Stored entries
.....
beta-D-Glucose <=> beta-D-Glucose 6-phosphate. Polyphosphate + beta-D-Glucose <=> Polyphosphate + beta-D-Glucose 6-phosphate (R02187, EC 2.7.1.63). Catalysed by polyphosphate glucokinase: RAM_13220.
Apo-[acyl-carrier protein] <=> Acyl-carrier protein. CoA + Apo-[acyl-carrier protein] <=> Adenosine 3',5'-bisphosphate + Acyl-carrier protein (R01625, EC 2.7.8.7). Catalysed by holo-[acyl-carrier protein] synthase: RAM_18430.
alpha-D-Glucose <=> alpha-D-Glucose 6-phosphate. ATP + alpha-D-Glucose <=> ADP + alpha-D-Glucose 6-phosphate (R01786, EC 2.7.1.2). Catalysed by glucokinase: RAM_12465, RAM_36125.
(S)-3-Hydroxybutanoyl-CoA <=> Acetoacetyl-CoA. (S)-3-Hydroxybutanoyl-CoA + NAD+ <=> Acetoacetyl-CoA + NADH + H+ (R01975, EC 1.1.1.35). Catalysed by 3-hydroxyacyl-CoA dehydrogenase / enoyl-CoA hydratase / 3-hydroxybutyryl-CoA epimerase: RAM_40560.
alpha-D-Glucose <=> alpha-D-Glucose 6-phosphate. Polyphosphate + alpha-D-Glucose <=> Polyphosphate + alpha-D-Glucose 6-phosphate (R02189, EC 2.7.1.63). Catalysed by polyphosphate glucokinase: RAM_13220.
N-Acetylornithine <=> N-Acetyl-L-glutamate 5-semialdehyde. N-Acetylornithine + 2-Oxoglutarate <=> N-Acetyl-L-glutamate 5-semialdehyde + L-Glutamate (R02283, EC 2.6.1.11). Catalysed by acetylornithine/N-succinyldiaminopimelate aminotransferase: argD (RAM_30975).
Prunasin <=> Mandelonitrile. Prunasin + H2O <=> Mandelonitrile + D-Glucose (R02558, EC 3.2.1.21). Catalysed by beta-glucosidase: RAM_04785, RAM_06570, RAM_08725, RAM_20400, RAM_22145, RAM_26745, RAM_37330, RAM_37935, RAM_38915, RAM_44210; beta-glucosidase: RAM_00430, RAM_12430, RAM_19650, RAM_26480, RAM_41720, RAM_42975.
Long-chain acyl-CoA <=> Long-chain alcohol. Long-chain acyl-CoA + 2 NADPH + 2 H+ <=> Long-chain alcohol + 2 NADP+ + CoA (R10104, EC 1.2.1.84). Catalysed by alcohol-forming fatty acyl-CoA reductase: RAM_09280, RAM_41680.
Long-chain alcohol <=> Wax ester. Long-chain acyl-CoA + Long-chain alcohol <=> CoA + Wax ester (R13459, EC 2.3.1.75). Catalysed by wax synthase / diacylglycerol O-acyltransferase: RAM_11780, RAM_12740, RAM_40410, RAM_41020.
(R,R)-Butane-2,3-diol <=> (R)-Acetoin. (R,R)-Butane-2,3-diol + NAD+ <=> (R)-Acetoin + NADH + H+ (R02946, EC 1.1.1.4). Catalysed by (R,R)-butanediol dehydrogenase / meso-butanediol dehydrogenase / diacetyl reductase: RAM_36565.
Prunasin <=> Amygdalin. Prunasin + D-Glucose <=> Amygdalin + H2O (R02985, EC 3.2.1.21). Catalysed by beta-glucosidase: RAM_04785, RAM_06570, RAM_08725, RAM_20400, RAM_22145, RAM_26745, RAM_37330, RAM_37935, RAM_38915, RAM_44210; beta-glucosidase: RAM_00430, RAM_12430, RAM_19650, RAM_26480, RAM_41720, RAM_42975.
(S)-3-Hydroxybutanoyl-CoA <=> Crotonoyl-CoA. (S)-3-Hydroxybutanoyl-CoA <=> Crotonoyl-CoA + H2O (R03026, EC 4.2.1.150, 4.2.1.17). Catalysed by enoyl-CoA hydratase: RAM_02780, RAM_08195; short-chain-enoyl-CoA hydratase: RAM_19670; 3-hydroxyacyl-CoA dehydrogenase / enoyl-CoA hydratase / 3-hydroxybutyryl-CoA epimerase: RAM_40560.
.....
Find each line in the records that includes the word "synthase". Report the total and nothing more.

2